beta-Oxidation (module M00087, complete in this genome)
1. Palmitoyl-CoA <=> trans-Hexadec-2-enoyl-CoA. Palmitoyl-CoA + FAD <=> trans-Hexadec-2-enoyl-CoA + FADH2 (R01279, EC 1.3.3.6, 1.3.8.7). Catalysed by acyl-CoA oxidase: BGL_1c19650; acyl-CoA dehydrogenase: BGL_1c14830, BGL_1c20270, BGL_1c21020, BGL_1c27530, BGL_2c22380.
2. trans-Hexadec-2-enoyl-CoA <=> (S)-3-Hydroxyhexadecanoyl-CoA. (S)-3-Hydroxyhexadecanoyl-CoA <=> trans-Hexadec-2-enoyl-CoA + H2O (R04738, EC 4.2.1.17). Catalysed by enoyl-CoA hydratase: paaG1 (BGL_1c04320).
3. (S)-3-Hydroxyhexadecanoyl-CoA <=> 3-Oxopalmitoyl-CoA. (S)-3-Hydroxyhexadecanoyl-CoA + NAD+ <=> 3-Oxopalmitoyl-CoA + NADH + H+ (R04737, EC 1.1.1.35). Catalysed by 3-hydroxyacyl-CoA dehydrogenase: hbd2 (BGL_1c23240), hbd4 (BGL_1c32340), hbd5 (BGL_1c33750).
4. 3-Oxopalmitoyl-CoA <=> Tetradecanoyl-CoA + Acetyl-CoA. Tetradecanoyl-CoA + Acetyl-CoA <=> CoA + 3-Oxopalmitoyl-CoA (R03991, EC 2.3.1.16). Catalysed by acetyl-CoA acyltransferase: fadA (BGL_1c23220), BGL_1c32330.
5. Tetradecanoyl-CoA <=> trans-Tetradec-2-enoyl-CoA. Tetradecanoyl-CoA + FAD <=> trans-Tetradec-2-enoyl-CoA + FADH2 (R03990, EC 1.3.3.6, 1.3.8.7). Catalysed by acyl-CoA oxidase: BGL_1c19650; acyl-CoA dehydrogenase: BGL_1c14830, BGL_1c20270, BGL_1c21020, BGL_1c27530, BGL_2c22380.
6. trans-Tetradec-2-enoyl-CoA <=> (S)-3-Hydroxytetradecanoyl-CoA. (S)-3-Hydroxytetradecanoyl-CoA <=> trans-Tetradec-2-enoyl-CoA + H2O (R04740, EC 4.2.1.17). Catalysed by enoyl-CoA hydratase: paaG1.
7. (S)-3-Hydroxytetradecanoyl-CoA <=> 3-Oxotetradecanoyl-CoA. (S)-3-Hydroxytetradecanoyl-CoA + NAD+ <=> 3-Oxotetradecanoyl-CoA + NADH (R04739, EC 1.1.1.35). Catalysed by 3-hydroxyacyl-CoA dehydrogenase: hbd2, hbd4, hbd5.
8. 3-Oxotetradecanoyl-CoA <=> Lauroyl-CoA + Acetyl-CoA. Lauroyl-CoA + Acetyl-CoA <=> CoA + 3-Oxotetradecanoyl-CoA (R03858, EC 2.3.1.16). Catalysed by acetyl-CoA acyltransferase: fadA, BGL_1c32330.
9. Lauroyl-CoA <=> 2-trans-Dodecenoyl-CoA. Lauroyl-CoA + FAD <=> 2-trans-Dodecenoyl-CoA + FADH2 (R03857, EC 1.3.3.6, 1.3.8.7). Catalysed by acyl-CoA oxidase: BGL_1c19650; acyl-CoA dehydrogenase: BGL_1c14830, BGL_1c20270, BGL_1c21020, BGL_1c27530, BGL_2c22380.
10. 2-trans-Dodecenoyl-CoA <=> (S)-3-Hydroxydodecanoyl-CoA. (S)-3-Hydroxydodecanoyl-CoA <=> 2-trans-Dodecenoyl-CoA + H2O (R04170, EC 4.2.1.17). Catalysed by enoyl-CoA hydratase: paaG1.
11. (S)-3-Hydroxydodecanoyl-CoA <=> 3-Oxododecanoyl-CoA. (S)-3-Hydroxydodecanoyl-CoA + NAD+ <=> 3-Oxododecanoyl-CoA + NADH + H+ (R04741, EC 1.1.1.35). Catalysed by 3-hydroxyacyl-CoA dehydrogenase: hbd2, hbd4, hbd5.
12. 3-Oxododecanoyl-CoA <=> Decanoyl-CoA + Acetyl-CoA. Decanoyl-CoA + Acetyl-CoA <=> CoA + 3-Oxododecanoyl-CoA (R04742, EC 2.3.1.16). Catalysed by acetyl-CoA acyltransferase: fadA, BGL_1c32330.
13. Decanoyl-CoA <=> trans-Dec-2-enoyl-CoA. Decanoyl-CoA + FAD <=> trans-Dec-2-enoyl-CoA + FADH2 (R04754, EC 1.3.3.6, 1.3.8.7). Catalysed by acyl-CoA oxidase: BGL_1c19650; acyl-CoA dehydrogenase: BGL_1c14830, BGL_1c20270, BGL_1c21020, BGL_1c27530, BGL_2c22380.
14. trans-Dec-2-enoyl-CoA <=> (S)-Hydroxydecanoyl-CoA. (S)-Hydroxydecanoyl-CoA <=> trans-Dec-2-enoyl-CoA + H2O (R04744, EC 4.2.1.17). Catalysed by enoyl-CoA hydratase: paaG1.
15. (S)-Hydroxydecanoyl-CoA <=> 3-Oxodecanoyl-CoA. (S)-Hydroxydecanoyl-CoA + NAD+ <=> 3-Oxodecanoyl-CoA + NADH + H+ (R04743, EC 1.1.1.35). Catalysed by 3-hydroxyacyl-CoA dehydrogenase: hbd2, hbd4, hbd5.
16. 3-Oxodecanoyl-CoA <=> Octanoyl-CoA + Acetyl-CoA. Octanoyl-CoA + Acetyl-CoA <=> CoA + 3-Oxodecanoyl-CoA (R03778, EC 2.3.1.16). Catalysed by acetyl-CoA acyltransferase: fadA, BGL_1c32330.
17. Octanoyl-CoA <=> trans-Oct-2-enoyl-CoA. Octanoyl-CoA + FAD <=> trans-Oct-2-enoyl-CoA + FADH2 (R03777, EC 1.3.3.6, 1.3.8.7). Catalysed by acyl-CoA oxidase: BGL_1c19650; acyl-CoA dehydrogenase: BGL_1c14830, BGL_1c20270, BGL_1c21020, BGL_1c27530, BGL_2c22380.
18. trans-Oct-2-enoyl-CoA <=> (S)-3-Hydroxyoctanoyl-CoA. (S)-3-Hydroxyoctanoyl-CoA <=> trans-Oct-2-enoyl-CoA + H2O (R04746, EC 4.2.1.17). Catalysed by enoyl-CoA hydratase: paaG1.
19. (S)-3-Hydroxyoctanoyl-CoA <=> 3-Oxooctanoyl-CoA. (S)-3-Hydroxyoctanoyl-CoA + NAD+ <=> 3-Oxooctanoyl-CoA + NADH + H+ (R04745, EC 1.1.1.35). Catalysed by 3-hydroxyacyl-CoA dehydrogenase: hbd2, hbd4, hbd5.
20. 3-Oxooctanoyl-CoA <=> Hexanoyl-CoA + Acetyl-CoA. Hexanoyl-CoA + Acetyl-CoA <=> CoA + 3-Oxooctanoyl-CoA (R04747, EC 2.3.1.16). Catalysed by acetyl-CoA acyltransferase: fadA, BGL_1c32330.
21. Hexanoyl-CoA <=> trans-Hex-2-enoyl-CoA. Hexanoyl-CoA + FAD <=> trans-Hex-2-enoyl-CoA + FADH2 (R04751, EC 1.3.3.6, 1.3.8.7). Catalysed by acyl-CoA oxidase: BGL_1c19650; acyl-CoA dehydrogenase: BGL_1c14830, BGL_1c20270, BGL_1c21020, BGL_1c27530, BGL_2c22380.
22. trans-Hex-2-enoyl-CoA <=> (S)-Hydroxyhexanoyl-CoA. (S)-Hydroxyhexanoyl-CoA <=> trans-Hex-2-enoyl-CoA + H2O (R04749, EC 4.2.1.17). Catalysed by enoyl-CoA hydratase: paaG1.
23. (S)-Hydroxyhexanoyl-CoA <=> 3-Oxohexanoyl-CoA. (S)-Hydroxyhexanoyl-CoA + NAD+ <=> 3-Oxohexanoyl-CoA + NADH + H+ (R04748, EC 1.1.1.35). Catalysed by 3-hydroxyacyl-CoA dehydrogenase: hbd2, hbd4, hbd5.
24. 3-Oxohexanoyl-CoA <=> Butanoyl-CoA + Acetyl-CoA. Acetyl-CoA + Butanoyl-CoA <=> CoA + 3-Oxohexanoyl-CoA (R01177, EC 2.3.1.16, 2.3.1.9). Catalysed by acetyl-CoA C-acetyltransferase: BGL_1c21770, BGL_1c22180, BGL_1c34200, BGL_2c15200; acetyl-CoA acyltransferase: fadA, BGL_1c32330.
25. Butanoyl-CoA <=> Crotonoyl-CoA. Butanoyl-CoA + FAD <=> FADH2 + Crotonoyl-CoA (R01175, EC 1.3.3.6, 1.3.8.7). Catalysed by acyl-CoA oxidase: BGL_1c19650; acyl-CoA dehydrogenase: BGL_1c14830, BGL_1c20270, BGL_1c21020, BGL_1c27530, BGL_2c22380.
26. Crotonoyl-CoA <=> (S)-3-Hydroxybutanoyl-CoA. (S)-3-Hydroxybutanoyl-CoA <=> Crotonoyl-CoA + H2O (R03026, EC 4.2.1.17). Catalysed by enoyl-CoA hydratase: paaG1.
27. (S)-3-Hydroxybutanoyl-CoA <=> Acetoacetyl-CoA. (S)-3-Hydroxybutanoyl-CoA + NAD+ <=> Acetoacetyl-CoA + NADH + H+ (R01975, EC 1.1.1.35). Catalysed by 3-hydroxyacyl-CoA dehydrogenase: hbd2, hbd4, hbd5.
28. Acetoacetyl-CoA <=> Acetyl-CoA. 2 Acetyl-CoA <=> CoA + Acetoacetyl-CoA (R00238, EC 2.3.1.16, 2.3.1.9). Catalysed by acetyl-CoA C-acetyltransferase: BGL_1c21770, BGL_1c22180, BGL_1c34200, BGL_2c15200; acetyl-CoA acyltransferase: fadA, BGL_1c32330.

════════

**What is needed:** Exact copies of the lines from the start of the data up to the line holding "2. trans-Hexadec-2-enoyl-CoA <=>", both included, are all that is needed.

**Solution to the problem:**
beta-Oxidation (module M00087, complete in this genome)
1. Palmitoyl-CoA <=> trans-Hexadec-2-enoyl-CoA. Palmitoyl-CoA + FAD <=> trans-Hexadec-2-enoyl-CoA + FADH2 (R01279, EC 1.3.3.6, 1.3.8.7). Catalysed by acyl-CoA oxidase: BGL_1c19650; acyl-CoA dehydrogenase: BGL_1c14830, BGL_1c20270, BGL_1c21020, BGL_1c27530, BGL_2c22380.
2. trans-Hexadec-2-enoyl-CoA <=> (S)-3-Hydroxyhexadecanoyl-CoA. (S)-3-Hydroxyhexadecanoyl-CoA <=> trans-Hexadec-2-enoyl-CoA + H2O (R04738, EC 4.2.1.17). Catalysed by enoyl-CoA hydratase: paaG1 (BGL_1c04320).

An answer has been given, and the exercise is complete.